Perhaps it was the midnight intimacy that made him give her a real answer instead of more flippancy. “A gentleman appreciates music, as he does art and architecture, but he doesn’t waste his time performing it. If, God forbid, a man of breeding insists on playing an instrument, he should choose something like the violin or pianoforte. A gentleman most emphatically does not waste his time on anything as
plebian
as a Welsh harp.” He pinched a string and ran his fingertips down so that it wept like a heartbroken elf.

 

Clare shivered at the agonized sound that came from the instrument. “I assume that you’re quoting the old earl. But it’s hard to believe that he could dislike your music. You play and sing superbly.”

 

Nicholas leaned back in the chair and crossed his legs at the ankle, the harp loosely clasped in his arms. “Most of the Welsh common folk would rather sing than eat. Gypsies will dance until their feet bleed. My grandfather did not approve of such excesses. The fact that I wanted to play a harp was proof of my tainted, common blood.” Idly he plucked a series of wistful notes. “This was one reason I learned to speak Welsh.
Cymric
is an ancient, primitive tongue, a language for warriors and poets. I needed to speak it to do justice to the harp.”

 

“Where did you learn to play so well?”

 

“From a hill shepherd called Tam the
Telyn
.”

 

“Thomas the Harp,” she said, translating to English. “I once heard him play when I was a child. He was marvelous. It was said fancifully that he was the
harper
of
Llewelyn
the Great, come back to remind us of Wales’ ancient glory.”

 

“Perhaps Tam really was one of the great bards returned—there was an uncanny quality to him. He made this harp with his own hands, in the medieval style.” Nicholas stroked the carved
forepillar
. “The
soundbox
is hollowed out of a single piece of willow, and like the ancient harps it’s strung with wire rather than gut. Under his instruction I made one like it, but the tone wasn’t quite as rich. Tam left me this when he died.”

 

“You’re better than any harpist I’ve ever heard compete in an eisteddfod. You should enter one sometime.”

 

“Not bloody likely, Clare,” he said, nostalgia vanishing. “I play for myself alone.”

 

“Is that because you can’t bear the thought that people would admire you? You seem much more comfortable with scorn.”

 

“Quite right,” he said silkily. “Everyone has to have an ambition, and mine is to be a soulless monster, an affront to all decent God-fearing people.”

 

She smiled. “I can’t believe that anyone who makes music like you do is soulless. My father never would have thought so highly of someone who was truly wicked.”

 

He strummed the harp again, calling forth a gentler air. “If not for your father, I would have run away from Aberdare. I’m not sure that he did me a favor in persuading me to stay, but I have to admire his skill at taming a wild child.”

 

“How did he do that? My father talked very little about his work, since he considered that he was only God’s instrument.”

 

“Did you know that my mother sold me to my grandfather for a hundred guineas?” Before Clare could express her horror at his casual words, Nicholas struck the strings again.
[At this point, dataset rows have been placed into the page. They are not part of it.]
A KEGG organism pathway
Organism: Bordetella pertussis B1917 (Prokaryotes > Bacteria > Betaproteobacteria > Bordetella)

[Reaction sequence 1]
Step 1: Pyruvate => (S)-2-Acetolactate. (S)-2-Acetolactate + CO2 <=> 2 Pyruvate (R00226, EC 2.2.1.6). Catalysed by acetolactate synthase I/II/III large subunit: B1917_3600, B1917_1457, ilvG (B1917_1460), B1917_3234, ilvG (B1917_1654), ilvI (B1917_2955), B1917_3026, ilvB (B1917_3039), B1917_3050; acetolactate synthase I/III small subunit: ilvH (B1917_2956).
Step 2: (S)-2-Acetolactate <=> 3-Hydroxy-3-methyl-2-oxobutanoic acid (R05071, EC 1.1.1.86). Catalysed by ketol-acid reductoisomerase: ilvC (B1917_2957).
Step 3: 3-Hydroxy-3-methyl-2-oxobutanoic acid <=> (R)-2,3-Dihydroxy-3-methylbutanoate. (R)-2,3-Dihydroxy-3-methylbutanoate + NADP+ <=> 3-Hydroxy-3-methyl-2-oxobutanoic acid + NADPH + H+ (R04440, EC 1.1.1.86). Catalysed by ketol-acid reductoisomerase: ilvC.
- Alternative to steps 2-3: (S)-2-Acetolactate => (R)-2,3-Dihydroxy-3-methylbutanoate. (R)-2,3-Dihydroxy-3-methylbutanoate + NADP+ <=> (S)-2-Acetolactate + NADPH + H+ (R04439, EC 1.1.1.86). Catalysed by ketol-acid reductoisomerase: ilvC.
Step 4: (R)-2,3-Dihydroxy-3-methylbutanoate => 3-Methyl-2-oxobutanoic acid. (R)-2,3-Dihydroxy-3-methylbutanoate <=> 3-Methyl-2-oxobutanoic acid + H2O (R04441, EC 4.2.1.9). Catalysed by dihydroxy-acid dehydratase: ilvD (B1917_0787), ilvD (B1917_0293).
Step 5: 3-Methyl-2-oxobutanoic acid => L-Valine. L-Valine + 2-Oxoglutarate <=> 3-Methyl-2-oxobutanoic acid + L-Glutamate (R01214, EC 2.6.1.42). Catalysed by branched-chain amino acid aminotransferase: ilvE (B1917_3209), B1917_3351.
Step 6: New starting compound: 2-Oxobutanoate => (S)-2-Aceto-2-hydroxybutanoate. Pyruvate + 2-Oxobutanoate <=> (S)-2-Aceto-2-hydroxybutanoate + CO2 (R08648, EC 2.2.1.6). Catalysed by acetolactate synthase I/II/III large subunit: B1917_3600, B1917_1457, ilvG, B1917_3234, ilvI, B1917_3026, ilvB, B1917_3050; acetolactate synthase I/III small subunit: ilvH.
Step 7: (S)-2-Aceto-2-hydroxybutanoate <=> (R)-3-Hydroxy-3-methyl-2-oxopentanoate (R05069, EC 1.1.1.86). Catalysed by ketol-acid reductoisomerase: ilvC.
Step 8: (R)-3-Hydroxy-3-methyl-2-oxopentanoate <=> (R)-2,3-Dihydroxy-3-methylpentanoate. (R)-2,3-Dihydroxy-3-methylpentanoate + NADP+ <=> (R)-3-Hydroxy-3-methyl-2-oxopentanoate + NADPH + H+ (R05068, EC 1.1.1.86). Catalysed by ketol-acid reductoisomerase: ilvC.
Step 9: (R)-2,3-Dihydroxy-3-methylpentanoate => (S)-3-Methyl-2-oxopentanoic acid. (R)-2,3-Dihydroxy-3-methylpentanoate <=> (S)-3-Methyl-2-oxopentanoic acid + H2O (R05070, EC 4.2.1.9). Catalysed by dihydroxy-acid dehydratase: ilvD.
Step 10: (S)-3-Methyl-2-oxopentanoic acid => L-Isoleucine. L-Isoleucine + 2-Oxoglutarate <=> (S)-3-Methyl-2-oxopentanoic acid + L-Glutamate (R02199, EC 2.6.1.42). Catalysed by branched-chain amino acid aminotransferase: ilvE, B1917_3351.

[Reaction sequence 2]
Step 1: 3-Methyl-2-oxobutanoic acid + Acetyl-CoA => alpha-Isopropylmalate. alpha-Isopropylmalate + CoA <=> Acetyl-CoA + 3-Methyl-2-oxobutanoic acid + H2O (R01213, EC 2.3.3.13). Catalysed by 2-isopropylmalate synthase: leuA (B1917_0136), leuA (B1917_0291).
Step 2: alpha-Isopropylmalate <=> (2R,3S)-3-Isopropylmalate. alpha-Isopropylmalate <=> 2-Isopropylmaleate + H2O (R03968, EC 4.2.1.33). Catalysed by 3-isopropylmalate/(R)-2-methylmalate dehydratase large subunit: leuC (B1917_2376); 3-isopropylmalate/(R)-2-methylmalate dehydratase small subunit: leuD (B1917_2375), leuD (B1917_2500). Then: (2R,3S)-3-Isopropylmalate <=> 2-Isopropylmaleate + H2O (R04001, EC 4.2.1.33). Catalysed by 3-isopropylmalate/(R)-2-methylmalate dehydratase large subunit: leuC; 3-isopropylmalate/(R)-2-methylmalate dehydratase small subunit: leuD.
Step 3: (2R,3S)-3-Isopropylmalate => 4-Methyl-2-oxopentanoate. (2R,3S)-3-Isopropylmalate + NAD+ <=> (2S)-2-Isopropyl-3-oxosuccinate + NADH + H+ (R04426, EC 1.1.1.85). Catalysed by 3-isopropylmalate dehydrogenase: leuB (B1917_2374). Then: 4-Methyl-2-oxopentanoate + CO2 <=> (2S)-2-Isopropyl-3-oxosuccinate (R01652). Non-enzymatic.

[Reaction sequence 3]
Step 1: Pyruvate => (R)-2-Methylmalate. Reaction R07399. No gene of this genome is placed on this step.
Step 2: (R)-2-Methylmalate => 2-Methylmaleate. (R)-2-Methylmalate <=> 2-Methylmaleate + H2O (R03896, EC 4.2.1.35). Catalysed by 3-isopropylmalate/(R)-2-methylmalate dehydratase large subunit: leuC; 3-isopropylmalate/(R)-2-methylmalate dehydratase small subunit: leuD.
Step 3: 2-Methylmaleate => D-erythro-3-Methylmalate. 2-Methylmaleate + H2O <=> D-erythro-3-Methylmalate (R03898, EC 4.2.1.35). Catalysed by 3-isopropylmalate/(R)-2-methylmalate dehydratase large subunit: leuC; 3-isopropylmalate/(R)-2-methylmalate dehydratase small subunit: leuD.
Step 4: D-erythro-3-Methylmalate => 2-Oxobutanoate. 2-Oxobutanoate + CO2 + NADH + H+ <=> D-erythro-3-Methylmalate + NAD+ (R00994, EC 1.1.1.85). Catalysed by 3-isopropylmalate dehydrogenase: leuB.

[Further reactions]
- L-Threonine => 2-Oxobutanoate. L-Threonine <=> 2-Oxobutanoate + Ammonia (R00996, EC 4.3.1.19). Catalysed by threonine dehydratase: ilvA (B1917_0144), tdcB (B1917_2964).
- L-Leucine <=> 4-Methyl-2-oxopentanoate. L-Leucine + 2-Oxoglutarate <=> 4-Methyl-2-oxopentanoate + L-Glutamate (R01090, EC 2.6.1.42). Catalysed by branched-chain amino acid aminotransferase: ilvE, B1917_3351.

The pathway described above: Valine, leucine and isoleucine biosynthesis - Bordetella pertussis B1917
KEGG pathway bpet00290
Class: Metabolism > Amino acid metabolism

[Modules complete in this genome]
- Valine/isoleucine biosynthesis, pyruvate => valine / 2-oxobutanoate => isoleucine (M00019)
- Isoleucine biosynthesis, threonine => 2-oxobutanoate => isoleucine (M00570)
- Leucine biosynthesis, 2-oxoisovalerate => 2-oxoisocaproate (M00432)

Deep, doom-laden notes shivered through the air. “When I came to Aberdare, I was seven and had never spent a night in a house. Like a trapped bird, I became crazed, fighting desperately to escape.

 

They locked me in the nursery and barred the windows to prevent me from battering my way out. The old earl summoned your father, whose spiritual achievements he respected. Perhaps, he thought Reverend Morgan could cast out my demons.”

 

“My father was no exorcist.”

 

“No. He simply came into the nursery with a basket of food and sat on the floor by the wall, so that his head was near the level of mine. Then he began to eat a mutton pie. I was wary, but he seemed harmless. Also, I was getting hungry because I hadn’t eaten in several days— whenever a footman brought food, I’d thrown it at his head.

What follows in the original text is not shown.